An unfortunate fact is that obesity creates deeper issue than just physical ones, as it was found that undergoing weight loss surgery increases the likelihood of suicide in patients after around three years of gastric bypass.
- The study followed 8,800 patients 3 years before and after their surgery
- Most of them underwent gastric bypass, a procedure which essentially shrinks the stomach
- Around 1.3% of them reported to the ER after self-inflicted injuries, that is a 54% increase in risk
- Patients suffering from obesity don’t often show up at their follow-ups after the surgery
A study in Canada followed a number of over 8,800 patients for a period of three years before and after their weight loss surgery. Most of them underwent bariatric surgery, commonly known as gastric bypass. It’s a procedure that helps patients achieve weight loss by reducing stomach capacity and shrinking it to the size of a shot glass.
However, their problems did not end simply because of a slimmer body, which emphasizes the need for better post-op care. Among the patients, 111 of them, or 1.3% have required emergency care for self-inflicted injuries between the first and next three years after surgery. A majority have also seen an increase in chances to battle depression or even suicide attempts through drug abuse, or other means.

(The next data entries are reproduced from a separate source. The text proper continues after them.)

Paper: PMC13577902 (part 1 of 4)
Source: Rummagene, which extracts columns of genes from supplementary tables. Genes are given as human symbols even where the study used another organism, and not in the table's order.

Column: 43587_2026_1207_MOESM4_ESM.xlsx-S5_ShortStop-Unnamed_3
Column: pone.0257322.s006.xlsx-S4_Table-S4_Table_Number_of_codon_mutations_of_genes_associated_with_GO_terms_T_cell_activation_antigen_presentation_or_immune_tolerance_in_each_case
Caption: term, “immune tolerance.” A total of 7,055 variants, including 422 redundant genes, were identified (**S4 Table**)  Number of codon mutations of genes associated with GO terms “T cell activation,” “antigen presentation,” or “immune tolerance” in each case.Total number > 100 was represented by a bold letter.(XLSX)  Click here for additional data file
Genes (421): ABCB9 ACE ACTR1A ACTR1B ADAM8 ADRA1A AGER AIF1 AIRE AP1B1 AP1G1 AP2A2 AP2M1 AP3B1 APBB1IP ARG2 ARHGAP20 ATG5 ATP7A BAD BCAR1 BCL10 BCL2 BCL3 BCL6 BLK BMP4 BTLA BTN1A1 BTN2A1 BTN2A2 BTN3A1 BTN3A2 BTN3A3 BTNL2 BTNL3 BTNL8 BTNL9 BTRC CACNA1F CACNB3 CANX CAPN3 CASP8 CBFB CCDC88B CCND3 CCR2 CCR9 CCT8 CD151 CD1A CD1C CD1E CD2 CD200 CD207 CD209 CD226 CD27 CD276 CD300A CD36 CD3G CD4 CD44 CD46 CD5 CD6 CD68 CD74 CD83 CD86 CD8B CDH26 CDK6 CENPE CHD7 CHUK CLC CLEC4A CLEC4D CLEC4M CLPTM1 CORO1A CR1 CRK CRKL CRTAM CTLA4 CTNNB1 CTSC CTSD CTSE CTSF CTSH CTSS CYBA CYLD CYP26B1 DCTN1 DCTN2 DCTN4 DDOST DENND1B DGKZ DLG1 DLG5 DLL4 DNAJA3 DNM2 DOCK2 DOCK8 DUSP22 DUSP3 DYNC1I1 DYNC1I2 DYNC1LI2 DYNLT1 DYSF EBI3 EFNB3 EGR1 EIF2AK4 EIF2B5 ELF1 ERAP1 ERAP2 ERBB2 ERMAP EXO1 EZR F2RL1 FANCA FANCD2 FASLG FGL1 FGL2 FOXJ1 FOXN1 FOXP1 FUT7 FZD7 GBP1 GLI2 GLI3 GNRH1 GPAM GPNMB GSN HAVCR2 HHLA2 HLA-A HLA-B HLA-C HLA-DMA HLA-DMB HLA-DOA HLA-DOB HLA-DPA1 HLA-DPB1 HLA-DQA1 HLA-DQA2 HLA-DQB1 HLA-DQB2 HLA-DRA HLA-DRB1 HLA-DRB5 HLA-E HLA-F HLA-G HLX HSH2D HSPH1 ICAM1 ICOSLG IDO1 IFI30 IFNA10 IFNA14 IFNA17 IFNA21 IFNA4 IFNA8 IFNB1 IFNE IFNK IFNW1 IGFBP2 IHH IKBKB IL12A IL12RB1 IL18R1 IL1A IL23R IL27 IL27RA IL2RA IL31RA IL33R IL36B IL36R IL4 IL4R IL6 IL6ST IL7 IL7R INPP5D INS IRAK3 ITGA4 ITGAL ITGAV ITGB5 ITK ITPKB JAG2 KIF11 KIF15 KIF18A KIF26A KIF2B KIF2C KIF3A KIF3C KIF4A KIF4B KIT KLC1 KLC2 LAG3 LAT LAX1 LCK LCP1 LCP2 LEF1 LEPR LFNG LGALS3 LGALS9 LGMN LIG4 LILRB1 LILRB2 LILRB4 LIME1 LMBR1L LNPEP LOXL3 LRRC32 LY9 LYL1 MAD1L1 MALT1 MAP3K8 MDK METTL3 MFSD6 MICA MICB MOG MR1 MTOR MYB MYH9 MYO1G NBN NCAPH2 NCF1 NCF2 NCF4 NCKAP1L NEDD4 NFATC2 NFKBID NFKBIZ NKX2-3 NLRC3 NLRP3 NOD1 NOD2 OSBPL1A P2RX7 PATZ1 PAWR PAX1 PBK PDCD1 PDCD1LG2 PDE4B PDE5A PHLPP1 PIK3CD PIK3CG PIK3R1 PIK3R2 PLA2G2D PLA2G2F PLA2G4A PLCG1 PNP PRAM1 PRDM1 PREX1 PRF1 PRKAR1A PRKCQ PRKD2 PRKDC PRNP PSMA7 PSMB1 PSMB11 PSMB3 PSMB4 PSMB6 PSMB7 PSMB8 PSMB9 PSMD12 PSMD13 PSMD5 PSMD9 PSME1 PSME2 PSME4 PSMF1 PTPN22 PTPRC PTPRJ PVRIG RAB35 RAG1 RASAL3 RC3H2 RELB RFTN1 RHOH RILP RIPK2 RIPK3 RNF31 RUNX2 RUNX3 S100A7 SART1 SCRIB SEC13 SEC23A SEC24A SEC31A SEMA4A SFTPD SH3RF1 SIRPA SIRPB1 SIRPG SIT1 SKAP1 SLC11A1 SLC46A2 SP3 SPINK5 SPN SPTA1 SPTBN2 SRF STARD7 STAT5B STAT6 STK11 TAB2 TAGAP TAP1 TAP2 TAPBP TAPBPL TARM1 TBX21 TCF7 TCIRG1 TCL1A TCL1B TFRC TGFBR2 THBS1 THEMIS TIAM1 TIAM2 TLR4 TMIGD2 TNFAIP3 TNFRSF14 TNFRSF18 TNFRSF1B TNFSF14 TP53 TRAT1 TREM2 TREML2 TREX1 TSC1 TXK UBASH3A VNN1 WNK1 XBP1 XRCC5 ZAP70 ZBTB16 ZC3H12A ZEB1 ZFP36L1 ZFP36L2 ZFPM1 ZNF683 ZP3 ZP4

Column: pone.0257322.s009.xlsx-S7_Table-Unnamed_4
Caption: including their ORs and compared them with the allelic frequencies registered in the databases (**S7 Table**)  Damaging mutations of genes associated with GO terms “T cell activation,” “antigen presentation,” or “immune tolerance” in autoimmune FXIII deficiency cases.When the OR of autoimmune FXIII deficiency against each (East) Asia database was > 1.5 or < 0.67, the OR was represented in bold letters. When the P-value was < 1.00E-8, the value was represented as "<1.00E-8" with a bold letter. Following 3 cases, chromosome number (Chr), position (Pos), reference nucleotide sequence (Ref), variant nucleotide sequence (Var), and gene ID (Gene ID) were represented in bold letters when the codon mutation type was single AA change. 1) In the case of the OR of autoimmune FXIII deficiency to each database was > 1.5 or < 0.67 when there was no defect in all databases. 2) In the case of the OR of autoimmune FXIII deficiency to the non-defective database was > 1.5 or < 0.67 when there were some defects. 3) In the case of all databases were missing.(XLSX)  Click here for additional data file
Genes (9): BLK CD5 DOCK8 HLA-C HLA-F ITPKB MICA P2RX7 PSMA7
Genes (877): A4GALT, ABHD17A, ABTB1, ACADS, ACAP1, ACAP3, ACBD4, ACER2, ACKR3, ACOT1, ACOT4, ACTG1, ACTG2, ADA, ADAMTS10, ADAT3, ADCK5, ADGRG6, ADM5, ADRA1B, ADRA2C, AFF3, AGPAT2, AKR1C1, AKR1C2, AKR1C3, ALDH3A1, ALDOC, ALKBH4, ALKBH7, ALPG, ALPI, ALPP, ALS2CL, AMH, AMTN, ANGPTL4, ANKRD1, ANKRD18B, ANKRD9, ANTKMT, ANTXR2, AP1M2, APBA3, APBB1, APLP1, APRT, ARAF, ARHGAP4, ARHGAP5, ARHGEF1, ARID5A, ARL2, ARMC5, ARRDC1, ARSA, ARSI, ASGR1, ASIC3, ASPHD1, ATF3, ATG2A, ATOX1, ATP13A3, ATP2A3, ATP5F1D, ATP5ME, AURKAIP1, AZIN2, B3GALT6, B4GALNT4, B4GALT6, B9D2, BAIAP3, BBC3, BBLN, BCL2L12, BCL3, BCL7C, BDKRB2, BDP1, BIRC7, BLOC1S4, BLVRB, BMF, BMP4, BOLA1, BOLA2B, BOP1, BORCS6, BRAT1, BRICD5, BTBD19, BTBD2, C11orf68, C11orf86, C11orf96, C15orf61, C19orf53, C1QL1, C1orf159, C1orf56, C8orf82, CACNG4, CAMK2N2, CAMSAP3, CAPS, CARMIL2, CAVIN3, CBARP, CBX2, CCDC102A, CCDC106, CCDC107, CCDC12, CCDC124, CCDC157, CCDC167, CCDC39, CCDC71L, CCDC85B, CCDC9, CCN1, CCN2, CCN5, CCNO, CD14, CD151, CD274, CD320, CD70, CDA, CDC42BPG, CDC42EP1, CDH5, CDKN1C, CDKN2A, CEBPA, CEBPB, CEBPD, CEMIP, CEMIP2, CEP131, CEP295, CERS6, CFAP410, CFD, CHAC1, CHCHD10, CHCHD5, CHKB, CHLSN, CHPF, CHST6, CHST7, CHTF18, CIB2, CISD3, CITED2, CITED4, CLASRP, CLDN7, CLDND2, CLIC3, CMYA5, CNFN, COL9A3, COMTD1, COPE, CORO6, COX5B, CPLX1, CRAT, CREB3L1, CRIP1, CRIP2, CRLF1, CROCC, CRYBG3, CSDC2, CSF1R, CST3, CTF1, CTSD, CTU1, CTXN1, CUEDC2, CUTA, CXCL3, CYBA, CYFIP2, DBNDD1, DBP, DCN, DCST2, DDAH2, DES, DGCR6L, DGKH, DHPS, DHX58, DICER1, DISP2, DLX2, DMBX1, DMD, DNAAF8, DNAJC30, DNAJC4, DNAL4, DNASE1L2, DNPH1, DOHH, DPM2, DPM3, DPP7, DRAP1, DTX3, DUSP1, DUSP2, DUSP23, DUSP9, DVL1, DYNC2I2, EBLN2, ECH1, ECI1, EDF1, EFCAB13, EFNA2, EGFL7, EGR1, EIF3CL, EIF4EBP1, ELF3, ELOB, EN1, ENDOG, ENKD1, ENTPD2, ENTREP3, EPGN, ESPN, ESYT1, EXOC3L4, EXOSC4, FAAP20, FAM117A, FAM171A2, FAM174C, FAM43B, FANK1, FBRSL1, FBXL15, FBXL6, FBXO2, FBXO32, FBXO6, FBXW5, FGFBP1, FGFR4, FKBP8, FLYWCH2, FNDC10, FNDC4, FOS, FOSB, FOXD1, FOXN2, FOXP4, FOXQ1, FOXS1, FRAT1, FSTL3, FUOM, FZD2, FZD6, G0S2, GADD45B, GADD45GIP1, GAL, GALK1, GAMT, GAS1, GAS2L1, GAS6, GATA3, GBP1, GCGR, GFER, GIPC1, GJC2, GLI1, GLI4, GNB2, GNRH1, GPAA1, GPHRA, GPM6B, GPR153, GPX1, GRAMD2A, GRB7, GRK2, GSDMD, GTF2F1, H1-10, H1-2, H2AC8, H2AJ, H2AX, H2BC12, H2BC21, H2BC26, H3C2, H4C9, HAGHL, HAPLN3, HCAR3, HCFC1R1, HCFC2, HCN2, HDAC10, HDGFL2, HES2, HES4, HES6, HES7, HEXD, HIC1, HIGD2A, HLX, HMG20B, HMGA2, HMOX1, HOMER3, HPDL, HRCT1, HSD11B1L, HSPA12B, HSPB1, HYAL1, HYAL2, ID1, ID3, IDUA, IER2, IER5L, IFI35, IFI6, IGFBP2, IGFBP5, IGFBP6, IGSF8, IL17RC, IL17RE, IL6ST, IL7R, INAFM1, INMT, IQCN, IRF7, ISL2, ISLR, ISOC2, ITGA2, ITGA2B, ITGB3, ITPKA, IZUMO4, JAK3, JDP2, JMJD8, JOSD2, JUN, JUNB, JUND, KBTBD8, KCNG1, KCNH3, KCNK15, KIFC2, KLF16, KLF2, KLHDC8B, KMT5C, KREMEN2, KRT16, KRT86, LAGE3, LAMTOR4, LARP6, LBH, LENG1, LENG9, LFNG, LHPP, LIME1, LIMS2, LMF1, LMF2, LMNTD2, LMO1, LMTK3, LOC122513141, LOC122539214, LOC728743, LPP, LRFN1, LRFN4, LRP3, LRRC26, LRRC39, LRRC45, LRRC56, LRRC61, LRRC75B, LRRN2, LSM4, LSM7, LY6K, MACROD1, MAF1, MAFA, MAP1S, MAP2K2, MAP3K10, MAP3K3, MAPK15, MAPK6, MAPK8IP2, MARCHF2, MARCKSL1, MAST1, MB, MBD3, MCOLN3, MCRIP2, MESP1, METRN, METRNL, METTL26, MEX3D, MFNG, MFSD12, MGAT4B, MIB2, MICAL2, MICOS13, MINDY2, MISP, MLXIPL, MMP1, MMP12, MMP13, MMP17, MMP24OS, MMRN2, MNX1, MOB2, MORN1, MOSPD3, MPG, MPND, MPST, MPZL2, MRGPRF, MRPL12, MRPL23, MRPL28, MRPL41, MRPL55, MRPS26, MRPS34, MSC, MSLN, MT1F, MT1G, MT1X, MT2A, MTFP1, MTLN, MUC6, MVB12A, MVD, MVK, MVP, MXD3, MXD4, MYBL1, MYCBP2, MYDGF, MYL6B, MYLK, MZT2A, MZT2B, N4BP2, NAA38, NAALAD2, NAPRT, NAT14, NCALD, NCBP2AS2, NCCRP1, NCR3LG1, NDUFA3, NDUFB7, NDUFS6, NDUFS8, NELFE, NEU1, NFAT5, NFE2, NFE2L3, NFKBIL1, NHERF2, NHP2, NHSL2, NHSL3, NICOL1, NINJ2, NKAIN4, NLRX1, NMB, NME3, NME4, NOG, NOL3, NOP53, NOSIP, NOTUM, NPAS1, NPIPA5, NR2F6, NR4A1, NRBP1, NRGN, NRTN, NT5C, NTHL1, NTRK2, NUBP2, NUDT1, NUDT14, NUDT3, NUPR1, NXPH4, OCEL1, ORAI1, OSGIN1, OST4, OSTM1, OTUD6B, PAFAH1B3, PAG1, PAK4, PALM, PANO1, PANX2, PARP10, PBXIP1, PCED1B, PDF, PDLIM2, PDLIM4, PDXP, PDZD7, PERP, PEX16, PGAP6, PGGHG, PGLS, PGP, PHLDA3, PHLDB3, PHOSPHO1, PHPT1, PIERCE1, PIGQ, PIM1, PIM3, PIN1, PINK1, PIP5KL1, PITX3, PLD3, PLEKHA4, PLEKHJ1, PLEKHN1, PLEKHO1, PLXNC1, PMF1, PODNL1, POLR2L, PPDPF, PPP1R13L, PPP1R14B, PPP1R15A, PPP1R16A, PPP1R35, PPP1R3G, PRDX5, PRR19, PRR22, PRR7, PRRX2, PRSS36, PRSS56, PSCA, PSPN, PTMA, PTP4A1, PTPN6, PTPRN, PUS7L, QPRT, RAB17, RAB24, RAB26, RAB3IL1, RAB5IF, RABAC1, RAC1, RAC3, RADIL, RALGAPA1, RAPH1, RARRES1, RARRES2, RASD2, RASSF7, RBM42, RBP1, REEP2, REL, REPIN1, REV3L, REX1BD, RFNG, RGCC, RGMA, RHBDL1, RHOD, RILP, RNF122, RNF208, RNPEPL1, ROMO1, RPL13, RPL18A, RPL28, RPL35, RPL36, RPL8, RPP25, RPP25L, RPS15, RPS19, RPS19BP1, RPS2, RPS28, RRAD, RRAS, RRS1, RTN2, RTN4R, RTN4RL2, S100A2, SAC3D1, SACS, SAMD11, SCAND1, SCARF2, SCML2, SCNN1D, SCRN2, SCX, SDC1, SDF2L1, SDHAF1, SDSL, SELENOM, SEMA6C, SENP7, SEPTIN1, SERF1B, SERF2, SF3A2, SF3B5, SFN, SH2B2, SHFL, SHPRH, SIGIRR, SIL1, SIPA1, SIRT4, SIRT6, SIX5, SKOR1, SLC10A5, SLC12A3, SLC12A8, SLC25A42, SLC25A6, SLC27A3, SLC2A5, SLC30A3, SLC33A2, SLC39A3, SLC4A3, SLC61A1, SLC66A2, SLC67A1, SLC9A3, SLX9, SMIM29, SNCG, SNX17, SORBS3, SOX12, SOX18, SOX2, SPATA17, SPATC1L, SPIRE2, SPON2, SRI, SRM, SSC4D, SSNA1, STARD10, STK11, STK39, STUB1, STXBP2, SUSD2, SYCE1L, SYCP2, SYNGR3, SYT17, TAF10, TAS2R4, TBC1D25, TBKBP1, TBX1, TBXA2R, TCP11L2, TECR, TEDC1, TEDC2, TENT5B, TESC, TEX15, TEX264, TGFBR3L, THOC6, THOP1, THSD4, TIGD5, TIMM13, TIMM29, TK1, TLX3, TMCC2, TMED1, TMED5, TMEM121, TMEM134, TMEM147, TMEM158, TMEM160, TMEM161A, TMEM187, TMEM238, TMEM240, TMEM256, TMEM258, TMEM53, TMEM54, TMEM91, TMEM92, TMPPE, TMSB10, TMT1B, TMTC3, TMUB1, TNFRSF21, TNFRSF25, TNFSF9, TNNC1, TNNT1, TNXB, TOGARAM2, TOM1, TOMM34, TOR2A, TP53I13, TPGS1, TRABD, TRADD, TRAPPC3L, TRAPPC6A, TREX2, TRIM47, TRIM74, TRIR, TSC22D3, TSPAN10, TSPO, TSR3, TST, TTN, TUSC1, TWF2, TYMP, UBALD2, UBE2S, UBE4A, UBTD1, UBXN6, UCN, ULK1, UPK3B, UQCC3, USP40, UXT, VAMP5, VASN, VASP, VCAN, VCL, VEGFB, VPS28, WDR18, WFIKKN1, WNT6, WTIP, YDJC, YIF1B, YJU2, YPEL3, YPEL5, ZBTB21, ZBTB37, ZBTB45, ZBTB7C, ZC3H12C, ZFHX3, ZFP36, ZFPM1, ZFTRAF1, ZG16B, ZNF205, ZNF219, ZNF358, ZNF367, ZNF414, ZNF428, ZNF444, ZNF449, ZNF467, ZNF524, ZNF573, ZNF579, ZNF580, ZNF628, ZNF66, ZNF678, ZNF724, ZNF771, ZNF775, ZNF787, ZNF799, ZNF81, ZNF865, ZNHIT2
Column: 12575_2023_228_MOESM6_ESM.xlsx-Sheet1-ID
Caption: pathway (Figure S3A, B). The volcano map analysis of differentially expressed genes revealed that 86**1**  Additional file 6: Table S1. The differentially expressed genes lists based on RNA sequencing analysis in MGC-803 cells transfected with sh-EGFP and sh-MBD3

While it seems a relatively small percentage, it’s still three times higher than it is for the average population. It’s also 54% increase in same patients than it was in the three years before they went under the knife.
As stated by Dr. John Morton from the American Society for Metabolic and Bariatric Surgery, even if the burden of unhealthy extra weight is removed, “you don’t remove the burden of disease”. Psychological issues might linger for much longer after that. Self-esteem issues don’t repair themselves over night, and even their newly found healthy weight will not be able to quickly amend such problems.
According to Dr. Amir Ghaferi, author of a paper accompanying the study, these findings suggest that gastric bypass patients require more long-term behavior care even in the years after. Better support or more frequent follow-ups should be required in order to make sure the patient’s mental health has not declined. Unfortunately, this isn’t how things work.
Most people who go through bariatric surgery don’t often come back to see their doctor. Whether they’re doing really well, or really badly, they fall off the radar and are not frequently seen again. As admitted by Ghaferi, “bariatric surgery follow-up is notoriously poor”, and while they attempt to maintain at least a one year follow-up, it’s incredibly difficult.
Weight loss surgeries have grown significantly in popularity within the last couple of years. People suffering from obesity who cannot shed the extra pounds through exercise, diet or medication often opt to gastric bypass as an alternative. Like all types of surgeries though, it’s not risk free.
Other than dangers of malnutrition post-op, patients should either benefit and willingly attend follow-ups regarding their mental health, or the study underlines the possibility of better screening patients prone to self-harm before the surgery.